The rise of large language models is also changing what "developer tools" even mean. IDEs are becoming environments not just for developers, but for agents. "AI started out as the assistant," Anders says. "Now it's doing the work, and you're supervising. It doesn't need an IDE the way we do. It needs the services. That's why all this Model Context Protocol work is exciting."

Typed languages like TypeScript give agents the structure they need to refactor safely, answer semantic queries, and reason about codebases in a deterministic way. The goal, Anders adds, is to "box in AI workflows with just enough determinism that they stay useful without going off the rails."

Try It Yourself

If you're still writing JavaScript without types, the migration path is straightforward. TypeScript is a superset, so you can rename .js files to .ts and add types incrementally.
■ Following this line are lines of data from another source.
Organism: Homo sapiens
Source: Enrichr library Proteomics Drug Atlas 2023
Set type: proteins whose abundance changes after treatment with a compound
Resource: https://www.nature.com/articles/s41587-022-01539-0

Up-regulated or higher (150):
ABHD2, ABHD3, ACAT2, ACSS2, ALDOC, APOB, ARG2, BBS10, CALCOCO2, CASP9, CBR3, CCDC112, CD55, CD63, CDCP1, CDKN1B, CDKN1C, CETN1, CHRNA5, CMC4, CTHRC1, CYP51A1, DBI, DENND3, DHCR24,
DHCR7, DUSP4, ELOVL6, ENTPD5, ERBB3, ERG28, F2R, FADS1, FAM117A, FAR1, FASN, FBXL2, FDFT1, FDPS, FGFBP1, FGFR4, FOXC1, FRRS1, GCH1, GDF15, GNE, GRB7, H1-0, HAS3, HBA1,
HMGCR, HMGCS1, HSD17B7, HSPG2, IDH1, IDI1, IFIH1, IFIT1, IFITM3, IRF2, IRF9, ITM2C, JUND, LAMC2, LAPTM4A, LDLR, LIPH, LOXL2, LPIN1, LRFN3, LRP10, LSS, MAP1LC3B2, MISP3, MMAB,
MPV17L2, MPZL2, MSMO1, MT1F, MVD, MVK, NBR1, NCOA4, NDFIP1, NDFIP2, NDRG1, NEU1, NOTCH3, NPC1, NRP1, NSDHL, NT5E, P2RX4, PBXIP1, PCMTD1, PCSK9, PCYT2, PDCD4, PLAU, PLAUR,
PLD3, PLPP2, PRAG1, PRXL2A, PTPRD, PTPRF, PTPRS, PTPRU, PTTG1IP, R3HDM4, RAB5B, RABEP2, RAP1GAP2, RNF13, RREB1, RTN4R, S100A14, S100A16, SAYSD1, SC5D, SCD, SCNN1A, SDCBP, SERPINB1, SGMS2,
SLC16A6, SLC1A1, SLC25A1, SLC49A4, SLC67A1, SQLE, STARD4, STYK1, SYNE4, TAX1BP1, TFPI, TM7SF3, TMEM135, TMEM59, TMT1A, TNFRSF6B, TPM4, TRERF1, TRIM2, TRIM38, TSPAN3, WIPI1, XBP1, ZNF317, ZNF436

Down-regulated or lower (149):
ADIPOR1 ANLN ARHGAP11A ARHGAP19 ARHGAP44 ARHGEF17 ARSK ASAH1 ATXN1L AURKA BUB1 BUB1B CCDC85B CCN1 CCNA2 CCNB1 CCNB2 CD320 CDC20 CDC25B CDC7 CDCA2 CDCA3 CDCA5 CENPF
CEP290 CEP76 CHST7 CKAP2 CLN5 CLSPN COL14A1 CPA4 CRTC3 CTNNAL1 CUEDC2 DEPDC1B DLGAP5 DNA2 DNM1 DONSON ECT2 ENC1 ENTPD7 ERVMER34-1 ESRRA EXO1 F3 FBXO31 FOXM1
FRS2 GALNT18 GEMIN6 GLCCI1 GTSE1 HES1 HMMR HPS1 ID1 ISL2 IVNS1ABP KIF11 KIF18A KIF20A KIF20B KIF22 KIF2C KLHL2 KNSTRN KRTCAP3 LRR1 LRRC46 MAGEF1 MCM10 MSLN
MYC NAAA NAV3 NET1 NFE2L1 NOCT OBI1 ODC1 PACRGL PCLAF PDSS1 PIP5K1C PLEKHH2 PLK1 POLQ POP5 PPP1R2B PPT1 PRAF2 PROCR PROM1 PROSER2 PRR11 PRR3 PWWP2B
RCAN1 RFLNB RHOBTB3 RRM2 RUBCN SACK1D SEMA7A SERPINE1 SGO2 SLC1A5 SLC39A14 SLC3A2 SLC7A1 SLC7A2 SMAD3 SPAG5 SPDL1 STIL STK17A SYDE1 SYTL3 TACC3 TAX1BP3 TCF12 TFR2
THBS2 TK1 TNFRSF10B TOP2A TP73 TPX2 TROAP TSPAN31 TTLL4 UBE2E2 UBE2S UCK1 UGCG USP37 USPL1 VDR VSIR WDR76 WNT10B WWC1 ZBTB24 ZFP1 ZNF286A ZNF460

Set: Saracatinib
Organism: Homo sapiens
Source: Enrichr library RNAseq Automatic GEO Signatures Human
Set type: genes differentially expressed between conditions of a GEO RNA-seq study

Up-regulated or higher (250):
ABCC4, AC013461.1, ACKR1, ACOT12, ADAM28, ADAMTS1, ADIRF, ADPRH, AFF1, AGTRAP, ANKFN1, ANXA2, AOC3, APOLD1, ARHGAP18, ARHGAP6, ARHGEF28, ARID5A, ASAP3, B4GALT1, BCL2A1, BCL2L11, BCL3, BCL6, BIRC3,
BMPR1A, BTG1, BTG2, BTG3, C11orf96, CALD1, CCDC71L, CD109, CD93, CDK2, CDKN1A, CDKN2C, CEBPD, CES1, CHRDL1, CISH, CLIC1, CNN2, CNTNAP3P2, COL8A1, CRIM1, CTSO, CXCL16, CXCL5, CXCL8,
CXCR1, CYBA, CYTIP, DCAF12, DDIT4, DNAJC19P5, DPM3, DPYSL3, DSC2, EBPL, ECHDC3, ECSCR, ELF1, ELF4, ELOVL7, EMP1, ERLEC1P1, F2R, F3, FBLN5, FCER1G, FCGR2A, FCGR2B, FCGR3B, FGD4,
FGL2, FSTL1, GABRQ, GADD45B, GASK1A, GBP1, GCK, GDF10, GIPC3, GJB2, GPSM3, H1-2, H2AC11, H2AC13, H2AC17, H2AJ, H2BC15, HAUS1, HAVCR2, HBA1, HBB, HEBP2, HGF, HLA-E, HSPB2,
HSPG2, ID1, IFI16, IFI30, IFT25, IGHVII-30-43, IL10RA, IL13RA1, IL4R, ITGA8, ITPRIP, KCNK13, KCTD12, KLF6, LATS2, LEPR, LIMS1, LIX1, LIX1L, LRIG1, LRRC32, LTBP1, LY75, LYZ, MALL,
MANBA, MAP3K19, MAP3K8, MCL1, MMRN1, MOXD1, MSR1, MYC, MYH11, MYL12A, NAAA, NFAM1, NFIL3, NFKB2, NFKBIA, NIBAN1, ODAD2P1, OSBPL11, OSMR, OTOS, PABPC1, PDCD4, PDLIM1, PDLIM5, PECAM1,
PER1, PI16, PIK3CG, PIM1, PIRT, PKHD1L1, PLA1A, PLCE1, PLCXD2, PLP2, PLSCR1, PLSCR2, PLXDC2, PNRC1, POGLUT3, PPP1R3B, PRKAB2, PROCR, PROS1, PRXL2C, PXDC1, RAB20, RELL1, RP11-211G3.2, RP11-354K4.1,
RPL12, RPL14, RPL21P122, RPL23AP1, RPL27, RPL29, RPL37A, RPS11, RPS14, RPS15A, RPS18, RPS2, RPS27, RPS6KA5, RUNX1, S100A10, S100A11, SACK1G, SEC11A, SELE, SEMA3D, SH3TC1, SLA, SLC11A1, SLC16A3,
SLC44A3, SLC7A3, SMAD1, SMAD4, SMAD9, SNHG32, SOAT1, SOCS3, SOX2, SRGN, STOM, TAP1, TBPL2, TCEA3, TDRD9, TGFBI, TGFBR1, TGIF1, TGM2, TIMP3, TINCR, TM4SF1, TMEM176B, TMEM255A, TMEM35B,
TNFRSF10B, TNFRSF1B, TOR4A, TRIM27, TRPC6, TXNIP, UBBP4, UTP11, VANGL2, VIM, WDR1, WEE1, XPNPEP1, YAP1, YBX1, YBX3, ZC3HAV1, ZFP36, ZFP36L1, ZFP36L2, ZNF217, ZNF229, ZNF442, ZNF624, ZNRF3

Down-regulated or lower (250):
ERCC6, LRP8, BHLHA15, SPRN, CMYA5, NPAS2, CFAP46, ANXA6, DSCAM, FAM171A1, AC004945.1, SLC38A11, DNAJC5G, MAPRE1P3, RP11-57K17.1, LOXHD1, DCAF13P2, RFTN1, GIT2, PSPC1, RNPS1, HAUS1P3, OSBP2, SPRY4, RPL18AP14,
RGS5, SERBP1P5, BCL2L2-PABPN1, RPEL1, IPO8P1, SETP21, RP11-804H8.5, SCN5A, RP13-104F24.1, TRIM54, RP11-456J20.1, SLC22A10, RPL7P29, ANKRD20A9P, ARK2C, CNTNAP1, RPSAP69, NKX1-2, SHD, SPDYE1, HECW1, RP11-216N14.7, RHO, TMEM121B, ZDHHC11B,
ALDH1A3, C3orf49, NEUROD6, RP11-524O24.2, EML6, MTCL1, STH, TMED6, RP11-57B24.2, RP4-595K12.1, RNF112, HTR3B, LYRM4, OR10A4, CORO2B, COG1, UNC79, RCOR2, RP11-5A11.1, ANAPC7, SNAI3, RPL23AP32, CICP4, INF2, TRAF3,
DBNDD1, ABCC5, RHOBTB2, SLC35G6, SRPRA, HR, RPL26P35, SNURF, TRANK1, SOHLH1, THEM5, KB-1396H2.2, GBA1LP, AC138028.1, CABLES2, ZNF859P, OCA2, ZC3H11D, MICAL2, KCNIP3, ARHGEF33, LINC00680, ZNF236, TBC1D3D, TLN2,
CICP3, HIPK4, HMGN2P38, CPLX1, FXYD7, CCDC141, CCND2P1, KRT5, EXTL1, RP11-521A24.1, CTD-2270N23.1, VWA7, AC009310.1, RP1-305G21.1, SHISA7, COL12A1, CAPN14, ADAT1, ZNF454, CFAP65, ZDHHC11, RP11-320L11.2, SHISAL1, IL36R, BPIFB9P,
RP11-101O6.2, ADTRP, CCT7P1, PARGP1, PRDM2, RP11-119H12.4, ETV5, RPS20P4, PPARGC1B, IQSEC3, MLIP, RP11-609L3.2, AC005776.1, ATP12A, FABP7P2, ASB2, SRP72P2, KIF5C, SDHCP4, ZNF641, ZNF135, ABLIM2, KLC2, IL17REL, CRH,
VGF, CFAP57, RP13-1056D16.2, RP11-927P21.5, RAB15, TTLL11, GPR61, RPH3A, PRMT8, RPL12P20, GVINP1, CORT, AC092570.1, DUSP7, ZNF652P1, CABP1, TRPC3, SYF2P2, CA4, CELSR2, TRIB2, MAST3, SPMAP2, KIAA0753, PPIAP22,
NECTIN1, GLUD2, AC068279.3, KALRN, SBK1, TRPV6, AP000438.4, BCL11A, USB1, RP11-759F5.1, HCRTR1, SPRED3, RP11-306K13.1, SUCLA2P3, FRMPD2, KLHL14, ABCC8, RASGRF1, DLGAP2, FRMPD2B, IQSEC1, RHEBP3, SLC36A1, TUBA3D, RNASEH1P2,
UNC80, SYT12, RNF157, MYH14, RP11-345J13.1, VIPR1, RELL2, KRT18P33, EMILIN3, ANKS1A, ST8SIA5, NOS2, CSRP3, RP11-949J7.8, RARB, ANKRD20A1, ZNF547, ANKHD1-EIF4EBP3, PNMA8B, RP11-673C5.1, ABCC12, CPNE9, SCN1B, AC006355.3, RPL9P30,
STX1A, SLC10A1, KLHL3, DUSP4, TEX47, RP13-104F24.3, VWA5B2, ZDHHC8BP, DDX50P2, ZNF815P, FLRT1, TMIE, OTOGL, AVIL, GRK5, RP11-69M1.4, SPTLC1P1, R3HDM2, C4orf50, AC027612.6, RPL12P40, FBLN7, RP11-534L20.4, COL24A1, RP11-84A14.6

Gene list: Myotonic Dystrophy Frontal Cortex GSE157428 1
Study: GSE157428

Most modern frameworks scaffold with TypeScript by default:

# Create a new Next.js project with TypeScript
npx create-next-app@latest my-app --typescript

# Or add TypeScript to an existing Node.js project
npm install --save-dev typescript @types/node
npx tsc --init

For AI-assisted workflows, the combination of TypeScript and tools like GitHub Copilot or Cursor means you get autocomplete that understands your types, refactoring that doesn't break contracts, and generated code that passes type checks before you even run it.

The TypeScript compiler itself is open source and actively maintained. The repository on GitHub contains twelve years of design discussions, feature proposals, and bug fixes—all searchable, all public. If you want to understand how a language evolves in the open, it's a masterclass.

The Bottom Line

Use TypeScript if you're building anything larger than a weekend prototype, especially if you're using AI coding tools. The type system catches errors that LLMs miss, and the tooling ecosystem is now the default for modern JavaScript development. Skip it if you're writing throwaway scripts or working in environments where JavaScript is mandated and you can't control the build pipeline.

The real opportunity here isn't just adopting a typed language. It's understanding that the shift toward TypeScript reflects a deeper change: code is now written by both humans and machines, and the languages that win are the ones that make that collaboration safe. TypeScript didn't become the most-used language on GitHub by accident. It became the default because it makes complex software simpler to reason about—whether you're the one writing it or an AI agent is.

The risk of ignoring this shift is shipping codebases that are brittle, hard to refactor, and incompatible with the AI-assisted workflows that are now standard practice. TypeScript isn't a trend. It's the new baseline.